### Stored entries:
Pathway: Receptor Mediated Mitophagy
Species: Rattus norvegicus
Database: Reactome, Enrichment Map gene sets
Identifier: R-RNO-8934903.1
Note: members projected from human orthologs

Genes (11):
Pgam5, Src, Csnk2a2, Map1lc3a, Atg5, Csnk2b, Fundc1, Csnk2a1, Atg12, Map1lc3b, Ulk1
regulation of canonical NF-kappaB signal transduction
Macaca mulatta, Gene Ontology annotations

Any process that modulates the canonical NF-kappaB signaling cascade.

Identifier: GO:0043122
Synonyms: regulation of I-kappaB kinase/NF-kappaB cascade; regulation of I-kappaB kinase/NF-kappaB signaling
Parent terms: is a regulation of intracellular signal transduction
Regulates: regulates canonical NF-kappaB signal transduction
Child terms with annotated genes: positive regulation of canonical NF-kappaB signal transduction (157); negative regulation of canonical NF-kappaB signal transduction (69)
Aspect: biological process
Evidence codes: IBA biological aspect of ancestor; IEA electronic annotation

Genes annotated directly (1):
- TRAF6 (TNF receptor associated factor 6): involved in, IBA; IEA

Genes annotated directly: involved in, IBA (11):
TRAF5, PPM1A, VOPP1, PPM1N, CLEC7A, CCDC22, PPM1B, TRAF4, TRAF3, OPTN, TRAF1

Genes annotated directly: involved in, IEA (20):
- CAPN3 (calpain 3)
- DAB2IP (DAB2 interacting protein)
- F2RL1 (F2R like trypsin receptor 1)
- GBP7 (guanylate binding protein 7)
- HSPB1 (heat shock protein family B (small) member 1)
- IL1B (interleukin 1 beta)
- IRAK3 (interleukin 1 receptor associated kinase 3)
- PBLD (phenazine biosynthesis like protein domain containing)
- PDPK1 (3-phosphoinositide dependent protein kinase 1)
- PIDD1 (p53-induced death domain protein 1)
- PLCG2 (phospholipase C gamma 2)
- SPHK2 (sphingosine kinase 2)
- SQSTM1 (sequestosome 1)
- TIFA (TRAF interacting protein with forkhead associated domain)
- TIFAB (TIFA inhibitor)
- TNF (tumor necrosis factor)
- TNIP2 (TNFAIP3 interacting protein 2)
- TNIP3 (TNFAIP3 interacting protein 3)
- WNT5A (Wnt family member 5A)
- ZFAND6 (zinc finger AN1-type containing 6)

Further genes annotated to more specific terms (200):
A0A5F7ZRN1 ADIPOQ AJUBA AKAP13 ALPK1 ANKRD17 ANXA4 ARRB1 ARRB2 AZI2 BCL10 BIRC2 BIRC3 CACTIN CAMK2A CARD10 CARD11 CARD14 CARD9 CASP10 CASP8 CCL19 CCL21 CD200 CD36
CD40 CD40LG CD74 CFLAR CHRNA7 CHUK CLEC6A CTH CUL1 CX3CL1 CYLD DDRGK1 DDX1 DDX21 DHX15 DHX36 EDA EDA2R EDAR EIF2AK2 ERC1 ESR1 F2R FADD FAF1
FASLG FBXO7 FLOT1 GAPDH HTR2B HUWE1 IFIT5 IKBKB IKBKE IKBKG IL1A IL1R1 IL1RAP ILK INAVA INS INSR IRAK1 IRAK1BP1 IRAK2 IRAK4 ITCH JMJD8 KLF4 LOC720054
LRRC19 LTA LTB LTBR LTF LURAP1 LURAP1L MALT1 MAP3K13 MAP3K3 MAP3K7 MAPKBP1 MAVS MID2 MTDH MYD88 NFAT5 NFKBIA NFKBIE NFKBIL1 NKIRAS1 NKIRAS2 NLRC3 NLRC5 NLRP12
NLRP6 NLRX1 NOD1 NOD2 NR1D1 NR1H4 NR2C2 NUP62 OTUD7B PARP1 PELI2 PIAS4 PIM2 PINK1 PPP2CB PRDX3 PRKCB PRKD1 PRKN PRL PRMT2 PRMT2IP PSMA6 PYCARD RBCK1
RBX1 REL RELA RHOA RHOH RIOK3 RIPK1 RIPK2 RNF31 ROR1 RORA RPP21 S100A12 S100A4 S100B SHARPIN SIRT1 SIVA1 SLCO3A1 SNIP1 SPI1 STAT1 STING1 STK4 TAB2
TAB3 TANK TAX1BP1 TBK1 TERF2IP TFRC TGFB1 TGFBR3 TICAM1 TIRAP TLE1 TLR2 TLR3 TLR4 TLR7 TLR8 TLR9 TMC8 TNFAIP3 TNFRSF10B TNFRSF11A TNFRSF19 TNFRSF1A TNFSF10 TNFSF11
TNFSF14 TNFSF15 TNIP1 TRADD TRAF2 TRAF3IP2 TREM2 TRIM13 TRIM22 TRIM28 TRIM32 TRIM38 TRIM40 TRIM5 TRIM59 TRIM62 TRIM8 UBD UBE2N UNC5CL USP10 USP20 XIAP ZC3H12A ZMYND11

### What you will do:
Print every record above once more, exactly as written.

### Your solution:
Pathway: Receptor Mediated Mitophagy
Species: Rattus norvegicus
Database: Reactome, Enrichment Map gene sets
Identifier: R-RNO-8934903.1
Note: members projected from human orthologs

Genes (11):
Pgam5, Src, Csnk2a2, Map1lc3a, Atg5, Csnk2b, Fundc1, Csnk2a1, Atg12, Map1lc3b, Ulk1
regulation of canonical NF-kappaB signal transduction
Macaca mulatta, Gene Ontology annotations

Any process that modulates the canonical NF-kappaB signaling cascade.

Identifier: GO:0043122
Synonyms: regulation of I-kappaB kinase/NF-kappaB cascade; regulation of I-kappaB kinase/NF-kappaB signaling
Parent terms: is a regulation of intracellular signal transduction
Regulates: regulates canonical NF-kappaB signal transduction
Child terms with annotated genes: positive regulation of canonical NF-kappaB signal transduction (157); negative regulation of canonical NF-kappaB signal transduction (69)
Aspect: biological process
Evidence codes: IBA biological aspect of ancestor; IEA electronic annotation

Genes annotated directly (1):
- TRAF6 (TNF receptor associated factor 6): involved in, IBA; IEA

Genes annotated directly: involved in, IBA (11):
TRAF5, PPM1A, VOPP1, PPM1N, CLEC7A, CCDC22, PPM1B, TRAF4, TRAF3, OPTN, TRAF1

Genes annotated directly: involved in, IEA (20):
- CAPN3 (calpain 3)
- DAB2IP (DAB2 interacting protein)
- F2RL1 (F2R like trypsin receptor 1)
- GBP7 (guanylate binding protein 7)
- HSPB1 (heat shock protein family B (small) member 1)
- IL1B (interleukin 1 beta)
- IRAK3 (interleukin 1 receptor associated kinase 3)
- PBLD (phenazine biosynthesis like protein domain containing)
- PDPK1 (3-phosphoinositide dependent protein kinase 1)
- PIDD1 (p53-induced death domain protein 1)
- PLCG2 (phospholipase C gamma 2)
- SPHK2 (sphingosine kinase 2)
- SQSTM1 (sequestosome 1)
- TIFA (TRAF interacting protein with forkhead associated domain)
- TIFAB (TIFA inhibitor)
- TNF (tumor necrosis factor)
- TNIP2 (TNFAIP3 interacting protein 2)
- TNIP3 (TNFAIP3 interacting protein 3)
- WNT5A (Wnt family member 5A)
- ZFAND6 (zinc finger AN1-type containing 6)

Further genes annotated to more specific terms (200):
A0A5F7ZRN1 ADIPOQ AJUBA AKAP13 ALPK1 ANKRD17 ANXA4 ARRB1 ARRB2 AZI2 BCL10 BIRC2 BIRC3 CACTIN CAMK2A CARD10 CARD11 CARD14 CARD9 CASP10 CASP8 CCL19 CCL21 CD200 CD36
CD40 CD40LG CD74 CFLAR CHRNA7 CHUK CLEC6A CTH CUL1 CX3CL1 CYLD DDRGK1 DDX1 DDX21 DHX15 DHX36 EDA EDA2R EDAR EIF2AK2 ERC1 ESR1 F2R FADD FAF1
FASLG FBXO7 FLOT1 GAPDH HTR2B HUWE1 IFIT5 IKBKB IKBKE IKBKG IL1A IL1R1 IL1RAP ILK INAVA INS INSR IRAK1 IRAK1BP1 IRAK2 IRAK4 ITCH JMJD8 KLF4 LOC720054
LRRC19 LTA LTB LTBR LTF LURAP1 LURAP1L MALT1 MAP3K13 MAP3K3 MAP3K7 MAPKBP1 MAVS MID2 MTDH MYD88 NFAT5 NFKBIA NFKBIE NFKBIL1 NKIRAS1 NKIRAS2 NLRC3 NLRC5 NLRP12
NLRP6 NLRX1 NOD1 NOD2 NR1D1 NR1H4 NR2C2 NUP62 OTUD7B PARP1 PELI2 PIAS4 PIM2 PINK1 PPP2CB PRDX3 PRKCB PRKD1 PRKN PRL PRMT2 PRMT2IP PSMA6 PYCARD RBCK1
RBX1 REL RELA RHOA RHOH RIOK3 RIPK1 RIPK2 RNF31 ROR1 RORA RPP21 S100A12 S100A4 S100B SHARPIN SIRT1 SIVA1 SLCO3A1 SNIP1 SPI1 STAT1 STING1 STK4 TAB2
TAB3 TANK TAX1BP1 TBK1 TERF2IP TFRC TGFB1 TGFBR3 TICAM1 TIRAP TLE1 TLR2 TLR3 TLR4 TLR7 TLR8 TLR9 TMC8 TNFAIP3 TNFRSF10B TNFRSF11A TNFRSF19 TNFRSF1A TNFSF10 TNFSF11
TNFSF14 TNFSF15 TNIP1 TRADD TRAF2 TRAF3IP2 TREM2 TRIM13 TRIM22 TRIM28 TRIM32 TRIM38 TRIM40 TRIM5 TRIM59 TRIM62 TRIM8 UBD UBE2N UNC5CL USP10 USP20 XIAP ZC3H12A ZMYND11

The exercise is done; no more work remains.